Esistono altresì varie forme di mobbing: il “mobbing” è una situazione di aggressione, esclusione ed emarginazione di un lavoratore posto in essere da un capo nei confronti di un sottoposto (“mobbing” verticale) o dai colleghi (“mobbing” orizzontale), con lo specifico compito di isolarlo e costringerlo alle dimissioni, o ancor peggio.
Il bossing si identifica come un comportamento che, rispetto al mobbing, ha una finalità ben precisa: quella di estromettere il lavoratore, determinando la sua volontà di lasciare il lavoro.

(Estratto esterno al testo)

- Glycerol 3-phosphate + Hexadecanoyl-phosphate (n-C16:1) -> 1-hexadec-9-enoyl-sn-glycerol 3-phosphate + H+ + Phosphate in the cytosol. Acyl-phosphate:glycerol-3-phosphate acyltransferase (C16:1), encoded by plsY.
- Glycerol 3-phosphate + Octadecanoyl-phosphate (n-C18:0) -> 1-octadecanoyl-sn-glycerol 3-phosphate + H+ + Phosphate in the cytosol. Acyl-phosphate:glycerol-3-phosphate acyltransferase (C18:0), encoded by plsY.
- Dodecanoly-phosphate (n-C12:0) + Glycerol 3-phosphate -> 1-dodecanoyl-sn-glycerol 3-phosphate + H+ + Phosphate in the cytosol. Acyl-phosphate:glycerol-3-phosphate acyltransferase (C12:0), encoded by plsY.
- 2-Acyl-sn-glycero-3-phosphoethanolamine (n-C14:0) + ATP + Tetradecanoate (n-C14:0) -> AMP + Phosphatidylethanolamine (ditetradecanoyl, n-C14:0) + Diphosphate in the cytosol. 2-acyl-glycerophospho-ethanolamine acyltransferase (n-C14:0), encoded by aas.
- 2-Acyl-sn-glycero-3-phosphoglycerol (n-C14:0) + ATP + Tetradecanoate (n-C14:0) -> AMP + Phosphatidylglycerol (ditetradecanoyl, n-C14:0) + Diphosphate in the cytosol. 2-acyl-glycerophospho-glycerol acyltransferase (n-C14:0), encoded by aas.
- H2O + Phosphatidylethanolamine (dihexadecanoyl, n-C16:0) -> 2-Acyl-sn-glycero-3-phosphoethanolamine (n-C16:0) + H+ + Hexadecanoate (n-C16:0) in the periplasm. Phospholipase A1 (phosphatidylethanolamine, n-C16:0) (periplasm) (EC 3.1.1.32), encoded by pldA.
- H2O + Phosphatidylethanolamine (dihexadec-9enoyl, n-C16:1) -> 2-Acyl-sn-glycero-3-phosphoethanolamine (n-C16:1) + H+ + Hexadecenoate (n-C16:1) in the periplasm. Phospholipase A1 (phosphatidylethanolamine, n-C16:1) (periplasm), encoded by pldA.
- 2-Acyl-sn-glycero-3-phosphoethanolamine (n-C18:0) + H2O -> Sn-Glycero-3-phosphoethanolamine + H+ + Octadecanoate (n-C18:0) in the cytosol. Lysophospholipase L2 (2-acylglycerophosphoethanolamine, n-C18:0) (EC 3.1.1.5), encoded by pldB.
- 2-Acyl-sn-glycero-3-phosphoglycerol (n-C18:0) + ATP + Octadecanoate (n-C18:0) -> AMP + Phosphatidylglycerol (dioctadecanoyl, n-C18:0) + Diphosphate in the cytosol. 2-acyl-glycerophospho-glycerol acyltransferase (n-C18:0), encoded by aas.
- 2-Acyl-sn-glycero-3-phosphoethanolamine (n-C18:0) + ATP + Octadecanoate (n-C18:0) -> AMP + Phosphatidylethanolamine (dioctadecanoyl, n-C18:0) + Diphosphate in the cytosol. 2-acyl-glycerophospho-ethanolamine acyltransferase (n-C18:0) (EC 2.3.1.40), encoded by aas.
- 2-Acyl-sn-glycero-3-phosphoglycerol (n-C16:1) + H2O -> Glycerophosphoglycerol + H+ + Hexadecenoate (n-C16:1) in the cytosol. Lysophospholipase L2 (2-acylglycerophosphoglycerol, n-C16:1), encoded by pldB.
- Glycerophosphoglycerol + H2O -> Glycerol 3-phosphate + Glycerol + H+ in the cytosol. Glycerophosphodiester phosphodiesterase (Glycerophosphoglycerol) (EC 3.1.4.46), encoded by ugpQ.
- 2-Acyl-sn-glycero-3-phosphoethanolamine (n-C16:1) + ATP + Hexadecenoate (n-C16:1) -> AMP + Phosphatidylethanolamine (dihexadec-9enoyl, n-C16:1) + Diphosphate in the cytosol. 2-acyl-glycerophospho-ethanolamine acyltransferase (n-C16:1), encoded by aas.
- 2-Acyl-sn-glycero-3-phosphoglycerol (n-C16:1) + ATP + Hexadecenoate (n-C16:1) -> AMP + Phosphatidylglycerol (dihexadec-9-enoyl, n-C16:1) + Diphosphate in the cytosol. 2-acyl-glycerophospho-glycerol acyltransferase (n-C16:1), encoded by aas.
- 2-Acyl-sn-glycero-3-phosphoglycerol (n-C18:1) + H2O -> Glycerophosphoglycerol + H+ + Octadecenoate (n-C18:1) in the cytosol. Lysophospholipase L2 (2-acylglycerophosphoglycerol, n-C18:1), encoded by pldB.
- 2-Acyl-sn-glycero-3-phosphoglycerol (n-C18:1) + ATP + Octadecenoate (n-C18:1) -> AMP + Phosphatidylglycerol (dioctadec-11-enoyl, n-C18:1) + Diphosphate in the cytosol. 2-acyl-glycerophospho-glycerol acyltransferase (n-C18:1), encoded by aas.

lo straining, si tratta di un’ulteriore ipotesi attenuata di illecito appartenente alla famiglia del mobbing, identificata da una recentissima sentenza della Corte di Cassazione (Sent. Del 4 Giugno 2019 n. 15159). Questa sentenza riconosce la illegittimità di “comportamenti stressogeni scientemente attuati nei confronti di un dipendente, anche se manchi la pluralità delle azioni vessatorie o esse siano limitate nel numero, ma comunque con effetti dannosi rispetto all’interessato. Si tratta quindi di fatti isolati e non sistematici (anche un unico episodio sarebbe sufficiente!) ma che pur sempre arrecano un disagio costante nei confronti del lavoratore.
Ecco perché il sindacato è importante nell’ambito del nostro comparto, per dare voce ma soprattutto ascolto ai colleghi.